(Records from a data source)
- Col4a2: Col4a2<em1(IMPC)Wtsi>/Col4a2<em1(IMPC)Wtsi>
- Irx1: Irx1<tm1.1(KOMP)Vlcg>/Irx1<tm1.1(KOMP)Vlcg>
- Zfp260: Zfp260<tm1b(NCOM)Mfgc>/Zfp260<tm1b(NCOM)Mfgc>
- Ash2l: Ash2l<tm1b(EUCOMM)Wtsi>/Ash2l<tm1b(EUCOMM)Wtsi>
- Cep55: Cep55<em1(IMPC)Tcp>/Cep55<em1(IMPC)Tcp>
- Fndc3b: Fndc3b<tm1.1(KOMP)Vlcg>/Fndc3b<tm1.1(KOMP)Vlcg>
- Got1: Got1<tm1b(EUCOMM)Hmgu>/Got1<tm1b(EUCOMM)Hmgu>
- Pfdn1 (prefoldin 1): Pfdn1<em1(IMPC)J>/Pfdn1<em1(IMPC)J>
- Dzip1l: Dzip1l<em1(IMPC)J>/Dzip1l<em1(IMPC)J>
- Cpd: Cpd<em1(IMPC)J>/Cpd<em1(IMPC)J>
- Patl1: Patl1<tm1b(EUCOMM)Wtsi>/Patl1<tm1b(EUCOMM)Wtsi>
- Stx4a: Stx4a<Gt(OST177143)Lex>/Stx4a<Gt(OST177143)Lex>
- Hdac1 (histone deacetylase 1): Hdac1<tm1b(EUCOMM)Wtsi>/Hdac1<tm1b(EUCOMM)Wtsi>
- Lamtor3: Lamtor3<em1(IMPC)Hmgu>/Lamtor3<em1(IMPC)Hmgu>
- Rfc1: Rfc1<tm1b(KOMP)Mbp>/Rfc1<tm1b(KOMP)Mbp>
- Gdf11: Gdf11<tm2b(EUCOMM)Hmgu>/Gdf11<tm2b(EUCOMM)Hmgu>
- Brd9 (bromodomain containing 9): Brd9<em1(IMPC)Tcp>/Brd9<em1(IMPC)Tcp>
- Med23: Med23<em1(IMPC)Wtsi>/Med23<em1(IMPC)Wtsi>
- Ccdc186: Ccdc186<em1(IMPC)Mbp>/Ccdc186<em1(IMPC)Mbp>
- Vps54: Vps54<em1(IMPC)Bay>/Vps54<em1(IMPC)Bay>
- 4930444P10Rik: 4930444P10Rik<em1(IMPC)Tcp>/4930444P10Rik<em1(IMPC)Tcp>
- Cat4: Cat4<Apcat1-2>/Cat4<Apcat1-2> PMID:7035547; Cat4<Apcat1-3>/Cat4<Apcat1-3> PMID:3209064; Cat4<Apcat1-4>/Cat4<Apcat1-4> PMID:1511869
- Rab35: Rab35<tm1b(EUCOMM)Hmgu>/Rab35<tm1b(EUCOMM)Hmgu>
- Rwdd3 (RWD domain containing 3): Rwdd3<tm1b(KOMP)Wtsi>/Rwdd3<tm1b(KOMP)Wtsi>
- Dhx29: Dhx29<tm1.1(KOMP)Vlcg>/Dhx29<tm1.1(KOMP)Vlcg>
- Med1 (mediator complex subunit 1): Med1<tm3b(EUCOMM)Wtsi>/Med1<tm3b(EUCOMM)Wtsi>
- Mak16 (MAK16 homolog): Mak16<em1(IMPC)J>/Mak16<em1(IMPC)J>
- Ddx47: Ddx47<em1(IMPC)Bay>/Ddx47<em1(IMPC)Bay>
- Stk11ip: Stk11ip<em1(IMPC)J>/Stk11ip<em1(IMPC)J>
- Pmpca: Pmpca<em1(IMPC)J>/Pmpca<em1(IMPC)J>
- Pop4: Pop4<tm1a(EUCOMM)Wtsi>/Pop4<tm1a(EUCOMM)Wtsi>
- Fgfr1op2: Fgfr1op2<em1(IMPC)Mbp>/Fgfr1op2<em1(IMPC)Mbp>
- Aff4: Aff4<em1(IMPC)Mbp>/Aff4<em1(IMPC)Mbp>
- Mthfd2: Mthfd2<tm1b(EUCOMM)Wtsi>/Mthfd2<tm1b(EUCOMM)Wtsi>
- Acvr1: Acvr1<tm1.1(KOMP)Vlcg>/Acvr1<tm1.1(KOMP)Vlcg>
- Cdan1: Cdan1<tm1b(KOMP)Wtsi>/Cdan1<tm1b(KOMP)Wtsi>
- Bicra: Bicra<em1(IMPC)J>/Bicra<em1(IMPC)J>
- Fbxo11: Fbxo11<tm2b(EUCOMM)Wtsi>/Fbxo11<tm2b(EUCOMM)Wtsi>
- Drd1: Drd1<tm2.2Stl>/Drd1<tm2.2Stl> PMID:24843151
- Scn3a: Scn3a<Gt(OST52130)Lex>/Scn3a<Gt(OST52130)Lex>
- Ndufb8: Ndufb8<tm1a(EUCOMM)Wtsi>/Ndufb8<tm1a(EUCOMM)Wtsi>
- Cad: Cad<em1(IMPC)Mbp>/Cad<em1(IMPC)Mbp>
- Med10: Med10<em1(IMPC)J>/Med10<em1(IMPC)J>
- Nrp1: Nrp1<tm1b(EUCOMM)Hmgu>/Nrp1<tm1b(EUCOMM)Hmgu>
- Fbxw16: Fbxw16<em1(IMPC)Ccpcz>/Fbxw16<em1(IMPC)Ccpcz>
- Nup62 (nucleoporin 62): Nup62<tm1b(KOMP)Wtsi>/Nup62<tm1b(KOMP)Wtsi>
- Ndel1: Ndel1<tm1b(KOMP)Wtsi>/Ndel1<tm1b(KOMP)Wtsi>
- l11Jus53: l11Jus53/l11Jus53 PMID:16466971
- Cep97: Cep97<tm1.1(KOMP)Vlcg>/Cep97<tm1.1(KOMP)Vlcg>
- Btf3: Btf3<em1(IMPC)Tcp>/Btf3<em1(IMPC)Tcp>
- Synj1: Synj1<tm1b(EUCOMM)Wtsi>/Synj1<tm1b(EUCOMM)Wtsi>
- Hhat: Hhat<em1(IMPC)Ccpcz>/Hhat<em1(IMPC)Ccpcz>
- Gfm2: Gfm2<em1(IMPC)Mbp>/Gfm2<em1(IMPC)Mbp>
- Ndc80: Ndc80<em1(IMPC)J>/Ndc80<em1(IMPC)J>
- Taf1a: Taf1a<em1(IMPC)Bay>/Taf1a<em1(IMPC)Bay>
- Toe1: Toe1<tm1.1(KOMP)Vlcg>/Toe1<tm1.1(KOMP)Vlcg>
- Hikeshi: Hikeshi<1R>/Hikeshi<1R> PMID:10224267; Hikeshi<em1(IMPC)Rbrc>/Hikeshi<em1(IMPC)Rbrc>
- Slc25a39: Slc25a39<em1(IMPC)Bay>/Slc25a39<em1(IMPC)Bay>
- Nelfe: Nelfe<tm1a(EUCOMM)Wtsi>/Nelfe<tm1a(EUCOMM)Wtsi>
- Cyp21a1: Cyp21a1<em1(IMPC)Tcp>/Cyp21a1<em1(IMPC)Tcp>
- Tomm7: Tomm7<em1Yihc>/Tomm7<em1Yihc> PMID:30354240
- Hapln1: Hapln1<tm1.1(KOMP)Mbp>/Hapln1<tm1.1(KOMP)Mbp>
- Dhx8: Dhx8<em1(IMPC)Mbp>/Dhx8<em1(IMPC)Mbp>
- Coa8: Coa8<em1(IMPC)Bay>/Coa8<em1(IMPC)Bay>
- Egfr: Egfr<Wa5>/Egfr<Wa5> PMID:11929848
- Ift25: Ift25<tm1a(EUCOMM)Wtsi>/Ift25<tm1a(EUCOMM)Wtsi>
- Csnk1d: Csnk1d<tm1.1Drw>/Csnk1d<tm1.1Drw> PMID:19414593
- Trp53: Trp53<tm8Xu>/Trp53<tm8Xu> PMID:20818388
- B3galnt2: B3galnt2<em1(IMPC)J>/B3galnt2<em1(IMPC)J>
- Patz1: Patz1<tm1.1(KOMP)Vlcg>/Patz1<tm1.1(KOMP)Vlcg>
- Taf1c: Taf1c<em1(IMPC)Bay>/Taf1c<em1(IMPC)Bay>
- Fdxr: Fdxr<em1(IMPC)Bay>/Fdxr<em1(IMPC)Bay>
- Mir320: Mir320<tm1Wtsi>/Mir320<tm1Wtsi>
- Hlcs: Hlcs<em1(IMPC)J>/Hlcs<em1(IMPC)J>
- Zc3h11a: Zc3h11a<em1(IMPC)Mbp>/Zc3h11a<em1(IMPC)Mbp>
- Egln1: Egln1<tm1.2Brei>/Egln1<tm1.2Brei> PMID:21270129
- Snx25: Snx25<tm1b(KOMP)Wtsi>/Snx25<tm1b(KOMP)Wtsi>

Instructions to follow -
Transcribe exactly, and only, the lines from the opening line of the records through the line containing "- Med1 (mediator".

Expected answer -
- Col4a2: Col4a2<em1(IMPC)Wtsi>/Col4a2<em1(IMPC)Wtsi>
- Irx1: Irx1<tm1.1(KOMP)Vlcg>/Irx1<tm1.1(KOMP)Vlcg>
- Zfp260: Zfp260<tm1b(NCOM)Mfgc>/Zfp260<tm1b(NCOM)Mfgc>
- Ash2l: Ash2l<tm1b(EUCOMM)Wtsi>/Ash2l<tm1b(EUCOMM)Wtsi>
- Cep55: Cep55<em1(IMPC)Tcp>/Cep55<em1(IMPC)Tcp>
- Fndc3b: Fndc3b<tm1.1(KOMP)Vlcg>/Fndc3b<tm1.1(KOMP)Vlcg>
- Got1: Got1<tm1b(EUCOMM)Hmgu>/Got1<tm1b(EUCOMM)Hmgu>
- Pfdn1 (prefoldin 1): Pfdn1<em1(IMPC)J>/Pfdn1<em1(IMPC)J>
- Dzip1l: Dzip1l<em1(IMPC)J>/Dzip1l<em1(IMPC)J>
- Cpd: Cpd<em1(IMPC)J>/Cpd<em1(IMPC)J>
- Patl1: Patl1<tm1b(EUCOMM)Wtsi>/Patl1<tm1b(EUCOMM)Wtsi>
- Stx4a: Stx4a<Gt(OST177143)Lex>/Stx4a<Gt(OST177143)Lex>
- Hdac1 (histone deacetylase 1): Hdac1<tm1b(EUCOMM)Wtsi>/Hdac1<tm1b(EUCOMM)Wtsi>
- Lamtor3: Lamtor3<em1(IMPC)Hmgu>/Lamtor3<em1(IMPC)Hmgu>
- Rfc1: Rfc1<tm1b(KOMP)Mbp>/Rfc1<tm1b(KOMP)Mbp>
- Gdf11: Gdf11<tm2b(EUCOMM)Hmgu>/Gdf11<tm2b(EUCOMM)Hmgu>
- Brd9 (bromodomain containing 9): Brd9<em1(IMPC)Tcp>/Brd9<em1(IMPC)Tcp>
- Med23: Med23<em1(IMPC)Wtsi>/Med23<em1(IMPC)Wtsi>
- Ccdc186: Ccdc186<em1(IMPC)Mbp>/Ccdc186<em1(IMPC)Mbp>
- Vps54: Vps54<em1(IMPC)Bay>/Vps54<em1(IMPC)Bay>
- 4930444P10Rik: 4930444P10Rik<em1(IMPC)Tcp>/4930444P10Rik<em1(IMPC)Tcp>
- Cat4: Cat4<Apcat1-2>/Cat4<Apcat1-2> PMID:7035547; Cat4<Apcat1-3>/Cat4<Apcat1-3> PMID:3209064; Cat4<Apcat1-4>/Cat4<Apcat1-4> PMID:1511869
- Rab35: Rab35<tm1b(EUCOMM)Hmgu>/Rab35<tm1b(EUCOMM)Hmgu>
- Rwdd3 (RWD domain containing 3): Rwdd3<tm1b(KOMP)Wtsi>/Rwdd3<tm1b(KOMP)Wtsi>
- Dhx29: Dhx29<tm1.1(KOMP)Vlcg>/Dhx29<tm1.1(KOMP)Vlcg>
- Med1 (mediator complex subunit 1): Med1<tm3b(EUCOMM)Wtsi>/Med1<tm3b(EUCOMM)Wtsi>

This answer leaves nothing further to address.